- WHAT YOU NEED TO DO: For this exercise, reproduce the entries below exactly, but only from the line containing "1. 3, 4-Dihydroxyphenylethyleneglycol:NAD+" through the line containing "Genes: (IGM_RS00750 or", both included.

(Stored items)
• • •

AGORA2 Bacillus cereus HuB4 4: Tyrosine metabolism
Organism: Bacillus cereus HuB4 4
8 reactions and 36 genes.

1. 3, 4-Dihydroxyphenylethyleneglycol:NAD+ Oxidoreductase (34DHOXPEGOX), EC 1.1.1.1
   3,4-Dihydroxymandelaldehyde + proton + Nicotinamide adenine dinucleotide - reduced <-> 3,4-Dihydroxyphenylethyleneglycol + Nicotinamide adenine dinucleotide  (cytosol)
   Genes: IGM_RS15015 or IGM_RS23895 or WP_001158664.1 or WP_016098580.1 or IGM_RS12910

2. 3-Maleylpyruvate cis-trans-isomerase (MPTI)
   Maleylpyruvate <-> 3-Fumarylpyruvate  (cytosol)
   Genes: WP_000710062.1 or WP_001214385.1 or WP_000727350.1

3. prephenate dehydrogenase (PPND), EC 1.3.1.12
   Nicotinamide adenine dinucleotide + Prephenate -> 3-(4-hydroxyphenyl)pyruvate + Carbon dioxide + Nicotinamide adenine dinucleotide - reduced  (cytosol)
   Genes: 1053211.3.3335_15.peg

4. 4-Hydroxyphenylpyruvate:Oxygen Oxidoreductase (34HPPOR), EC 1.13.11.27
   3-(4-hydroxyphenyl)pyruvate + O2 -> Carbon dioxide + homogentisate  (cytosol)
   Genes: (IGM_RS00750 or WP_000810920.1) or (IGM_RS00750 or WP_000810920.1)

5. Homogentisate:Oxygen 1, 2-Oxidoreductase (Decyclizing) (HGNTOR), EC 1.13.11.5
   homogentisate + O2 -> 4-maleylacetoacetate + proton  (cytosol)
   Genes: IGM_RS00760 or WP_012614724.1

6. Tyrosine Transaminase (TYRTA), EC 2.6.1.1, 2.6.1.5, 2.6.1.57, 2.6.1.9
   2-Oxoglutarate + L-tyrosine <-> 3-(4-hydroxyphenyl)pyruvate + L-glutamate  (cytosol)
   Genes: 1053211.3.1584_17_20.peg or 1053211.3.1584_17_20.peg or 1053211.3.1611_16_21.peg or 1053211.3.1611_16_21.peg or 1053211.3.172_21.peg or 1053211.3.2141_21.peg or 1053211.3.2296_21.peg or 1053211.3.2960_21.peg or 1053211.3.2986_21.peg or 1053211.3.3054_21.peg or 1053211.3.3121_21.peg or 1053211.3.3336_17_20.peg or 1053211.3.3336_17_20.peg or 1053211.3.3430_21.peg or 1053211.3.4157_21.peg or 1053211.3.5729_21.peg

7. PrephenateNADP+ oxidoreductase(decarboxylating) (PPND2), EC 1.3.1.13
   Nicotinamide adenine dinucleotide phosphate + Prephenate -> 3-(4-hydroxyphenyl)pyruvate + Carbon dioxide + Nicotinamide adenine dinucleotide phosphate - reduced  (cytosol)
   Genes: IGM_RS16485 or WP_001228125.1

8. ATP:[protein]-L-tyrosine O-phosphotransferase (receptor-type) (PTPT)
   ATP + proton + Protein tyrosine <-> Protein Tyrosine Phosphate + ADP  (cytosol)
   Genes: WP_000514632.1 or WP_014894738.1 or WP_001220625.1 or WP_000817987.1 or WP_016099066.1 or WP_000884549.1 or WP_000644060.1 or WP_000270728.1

• • •

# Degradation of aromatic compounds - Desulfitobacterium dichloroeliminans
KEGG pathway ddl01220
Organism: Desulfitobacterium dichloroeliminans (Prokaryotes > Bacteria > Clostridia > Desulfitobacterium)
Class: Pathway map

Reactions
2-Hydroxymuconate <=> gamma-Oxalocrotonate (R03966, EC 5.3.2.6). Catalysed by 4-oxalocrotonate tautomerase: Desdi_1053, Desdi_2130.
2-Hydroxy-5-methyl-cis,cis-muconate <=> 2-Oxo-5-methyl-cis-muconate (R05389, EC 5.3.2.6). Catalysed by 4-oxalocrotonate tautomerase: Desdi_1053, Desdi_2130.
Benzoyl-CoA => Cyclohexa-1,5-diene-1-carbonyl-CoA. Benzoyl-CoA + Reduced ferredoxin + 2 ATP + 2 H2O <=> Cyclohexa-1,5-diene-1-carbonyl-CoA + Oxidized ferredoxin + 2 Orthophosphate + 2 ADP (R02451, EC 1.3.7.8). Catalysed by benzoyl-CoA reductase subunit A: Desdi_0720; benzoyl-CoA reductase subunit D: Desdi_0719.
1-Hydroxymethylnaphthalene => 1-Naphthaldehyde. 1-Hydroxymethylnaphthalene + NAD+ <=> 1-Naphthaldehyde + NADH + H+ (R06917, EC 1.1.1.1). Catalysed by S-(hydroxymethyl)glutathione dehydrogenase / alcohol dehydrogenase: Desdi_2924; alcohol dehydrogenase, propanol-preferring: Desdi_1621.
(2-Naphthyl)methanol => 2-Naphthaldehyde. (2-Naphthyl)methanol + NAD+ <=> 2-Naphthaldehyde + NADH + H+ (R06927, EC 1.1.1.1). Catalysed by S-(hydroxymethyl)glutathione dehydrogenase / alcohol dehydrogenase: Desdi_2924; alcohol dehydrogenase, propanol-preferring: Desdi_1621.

• • •

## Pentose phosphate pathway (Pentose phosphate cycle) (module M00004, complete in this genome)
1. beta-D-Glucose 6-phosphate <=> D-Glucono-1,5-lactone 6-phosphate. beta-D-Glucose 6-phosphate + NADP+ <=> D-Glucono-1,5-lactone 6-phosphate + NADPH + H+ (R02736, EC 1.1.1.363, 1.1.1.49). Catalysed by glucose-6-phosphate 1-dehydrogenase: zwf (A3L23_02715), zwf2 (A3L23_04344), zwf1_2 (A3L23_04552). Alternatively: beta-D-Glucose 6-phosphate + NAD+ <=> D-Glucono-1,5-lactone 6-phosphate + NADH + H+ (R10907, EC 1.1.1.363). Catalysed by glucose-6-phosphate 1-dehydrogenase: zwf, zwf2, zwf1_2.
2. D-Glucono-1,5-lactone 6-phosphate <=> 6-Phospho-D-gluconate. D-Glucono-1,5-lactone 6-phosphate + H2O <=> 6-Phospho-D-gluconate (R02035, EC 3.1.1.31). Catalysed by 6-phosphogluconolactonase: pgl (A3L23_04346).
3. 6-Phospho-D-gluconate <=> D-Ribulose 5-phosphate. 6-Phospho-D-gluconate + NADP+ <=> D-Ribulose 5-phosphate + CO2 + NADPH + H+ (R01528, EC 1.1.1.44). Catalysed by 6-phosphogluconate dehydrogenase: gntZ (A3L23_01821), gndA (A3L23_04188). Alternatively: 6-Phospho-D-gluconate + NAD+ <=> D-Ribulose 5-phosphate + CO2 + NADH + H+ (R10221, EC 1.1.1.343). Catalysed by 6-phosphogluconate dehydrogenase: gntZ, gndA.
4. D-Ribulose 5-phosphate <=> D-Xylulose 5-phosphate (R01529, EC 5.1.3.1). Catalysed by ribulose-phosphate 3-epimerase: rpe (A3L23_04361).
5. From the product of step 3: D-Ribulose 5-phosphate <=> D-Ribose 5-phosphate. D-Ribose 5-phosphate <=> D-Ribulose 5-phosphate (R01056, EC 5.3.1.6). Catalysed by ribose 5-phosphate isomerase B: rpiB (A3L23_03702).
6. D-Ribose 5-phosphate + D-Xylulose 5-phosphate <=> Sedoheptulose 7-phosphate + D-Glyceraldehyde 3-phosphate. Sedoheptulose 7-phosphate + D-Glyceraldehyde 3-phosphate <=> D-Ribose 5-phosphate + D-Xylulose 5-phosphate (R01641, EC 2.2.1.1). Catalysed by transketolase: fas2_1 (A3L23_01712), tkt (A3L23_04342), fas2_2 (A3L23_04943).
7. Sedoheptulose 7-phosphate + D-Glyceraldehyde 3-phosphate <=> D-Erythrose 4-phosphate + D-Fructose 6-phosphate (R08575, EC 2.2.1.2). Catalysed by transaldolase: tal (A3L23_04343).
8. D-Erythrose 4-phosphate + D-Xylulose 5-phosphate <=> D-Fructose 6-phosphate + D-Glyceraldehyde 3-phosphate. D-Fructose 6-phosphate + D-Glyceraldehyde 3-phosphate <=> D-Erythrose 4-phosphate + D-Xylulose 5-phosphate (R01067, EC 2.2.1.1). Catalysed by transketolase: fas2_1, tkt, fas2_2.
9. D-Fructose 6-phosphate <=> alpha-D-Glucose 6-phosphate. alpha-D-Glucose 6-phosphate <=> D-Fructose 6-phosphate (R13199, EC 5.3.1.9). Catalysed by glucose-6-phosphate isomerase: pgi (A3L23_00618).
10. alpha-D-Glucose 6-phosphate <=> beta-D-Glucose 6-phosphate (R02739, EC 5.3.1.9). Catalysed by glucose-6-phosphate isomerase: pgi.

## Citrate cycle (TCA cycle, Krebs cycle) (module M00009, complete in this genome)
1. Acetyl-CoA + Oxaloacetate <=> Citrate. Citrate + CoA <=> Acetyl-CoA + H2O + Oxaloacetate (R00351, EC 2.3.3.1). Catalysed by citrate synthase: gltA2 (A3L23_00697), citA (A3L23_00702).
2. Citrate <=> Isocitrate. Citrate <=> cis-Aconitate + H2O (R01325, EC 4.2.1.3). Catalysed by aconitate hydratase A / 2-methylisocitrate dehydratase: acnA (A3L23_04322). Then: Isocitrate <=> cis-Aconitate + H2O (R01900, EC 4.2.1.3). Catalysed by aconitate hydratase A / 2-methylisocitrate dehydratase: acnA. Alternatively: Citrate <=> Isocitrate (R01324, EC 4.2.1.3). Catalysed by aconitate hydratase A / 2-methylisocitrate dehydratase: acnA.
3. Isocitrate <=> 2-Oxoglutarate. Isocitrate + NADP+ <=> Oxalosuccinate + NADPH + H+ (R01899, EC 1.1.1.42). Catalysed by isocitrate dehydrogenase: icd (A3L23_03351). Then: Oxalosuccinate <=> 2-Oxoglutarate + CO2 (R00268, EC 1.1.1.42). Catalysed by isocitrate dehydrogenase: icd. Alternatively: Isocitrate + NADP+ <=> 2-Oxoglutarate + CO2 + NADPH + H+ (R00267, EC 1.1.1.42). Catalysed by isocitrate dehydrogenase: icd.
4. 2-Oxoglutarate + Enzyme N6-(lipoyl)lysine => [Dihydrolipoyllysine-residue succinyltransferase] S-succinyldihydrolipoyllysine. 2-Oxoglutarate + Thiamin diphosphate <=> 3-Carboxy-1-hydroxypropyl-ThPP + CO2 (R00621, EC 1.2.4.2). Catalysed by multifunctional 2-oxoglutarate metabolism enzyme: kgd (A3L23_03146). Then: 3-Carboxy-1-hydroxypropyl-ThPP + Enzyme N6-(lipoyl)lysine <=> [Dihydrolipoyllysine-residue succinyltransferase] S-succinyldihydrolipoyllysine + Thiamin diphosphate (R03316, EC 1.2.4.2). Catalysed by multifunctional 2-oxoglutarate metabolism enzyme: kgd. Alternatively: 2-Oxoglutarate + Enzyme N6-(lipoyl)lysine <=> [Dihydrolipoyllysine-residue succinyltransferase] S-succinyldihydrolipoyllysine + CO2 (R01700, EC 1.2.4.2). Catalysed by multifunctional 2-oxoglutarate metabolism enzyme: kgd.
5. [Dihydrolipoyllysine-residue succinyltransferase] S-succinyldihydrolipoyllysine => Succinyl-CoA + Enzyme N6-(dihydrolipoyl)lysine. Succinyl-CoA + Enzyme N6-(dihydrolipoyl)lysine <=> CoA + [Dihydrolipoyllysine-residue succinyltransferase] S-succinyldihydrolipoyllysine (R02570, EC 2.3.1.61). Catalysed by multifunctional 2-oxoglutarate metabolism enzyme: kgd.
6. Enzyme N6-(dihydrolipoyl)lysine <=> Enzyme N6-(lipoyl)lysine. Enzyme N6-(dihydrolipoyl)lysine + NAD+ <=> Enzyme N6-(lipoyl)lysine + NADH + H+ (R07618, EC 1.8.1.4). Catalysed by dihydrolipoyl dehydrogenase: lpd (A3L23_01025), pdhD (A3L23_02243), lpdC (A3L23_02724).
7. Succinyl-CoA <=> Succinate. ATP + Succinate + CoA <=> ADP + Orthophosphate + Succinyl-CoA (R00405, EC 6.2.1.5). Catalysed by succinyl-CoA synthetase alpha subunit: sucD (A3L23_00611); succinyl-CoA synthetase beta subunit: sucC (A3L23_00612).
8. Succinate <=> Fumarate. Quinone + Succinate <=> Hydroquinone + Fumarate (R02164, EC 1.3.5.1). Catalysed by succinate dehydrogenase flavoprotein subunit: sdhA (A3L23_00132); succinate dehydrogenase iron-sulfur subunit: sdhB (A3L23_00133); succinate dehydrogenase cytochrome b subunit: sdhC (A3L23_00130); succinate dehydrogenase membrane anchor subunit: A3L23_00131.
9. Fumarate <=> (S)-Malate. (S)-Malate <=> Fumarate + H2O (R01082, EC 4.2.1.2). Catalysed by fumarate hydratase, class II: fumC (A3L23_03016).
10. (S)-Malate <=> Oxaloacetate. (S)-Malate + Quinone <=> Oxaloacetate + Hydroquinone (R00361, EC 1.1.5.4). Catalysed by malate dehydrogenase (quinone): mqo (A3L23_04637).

• • •

- REPLY:
1. 3, 4-Dihydroxyphenylethyleneglycol:NAD+ Oxidoreductase (34DHOXPEGOX), EC 1.1.1.1
   3,4-Dihydroxymandelaldehyde + proton + Nicotinamide adenine dinucleotide - reduced <-> 3,4-Dihydroxyphenylethyleneglycol + Nicotinamide adenine dinucleotide  (cytosol)
   Genes: IGM_RS15015 or IGM_RS23895 or WP_001158664.1 or WP_016098580.1 or IGM_RS12910

2. 3-Maleylpyruvate cis-trans-isomerase (MPTI)
   Maleylpyruvate <-> 3-Fumarylpyruvate  (cytosol)
   Genes: WP_000710062.1 or WP_001214385.1 or WP_000727350.1

3. prephenate dehydrogenase (PPND), EC 1.3.1.12
   Nicotinamide adenine dinucleotide + Prephenate -> 3-(4-hydroxyphenyl)pyruvate + Carbon dioxide + Nicotinamide adenine dinucleotide - reduced  (cytosol)
   Genes: 1053211.3.3335_15.peg

4. 4-Hydroxyphenylpyruvate:Oxygen Oxidoreductase (34HPPOR), EC 1.13.11.27
   3-(4-hydroxyphenyl)pyruvate + O2 -> Carbon dioxide + homogentisate  (cytosol)
   Genes: (IGM_RS00750 or WP_000810920.1) or (IGM_RS00750 or WP_000810920.1)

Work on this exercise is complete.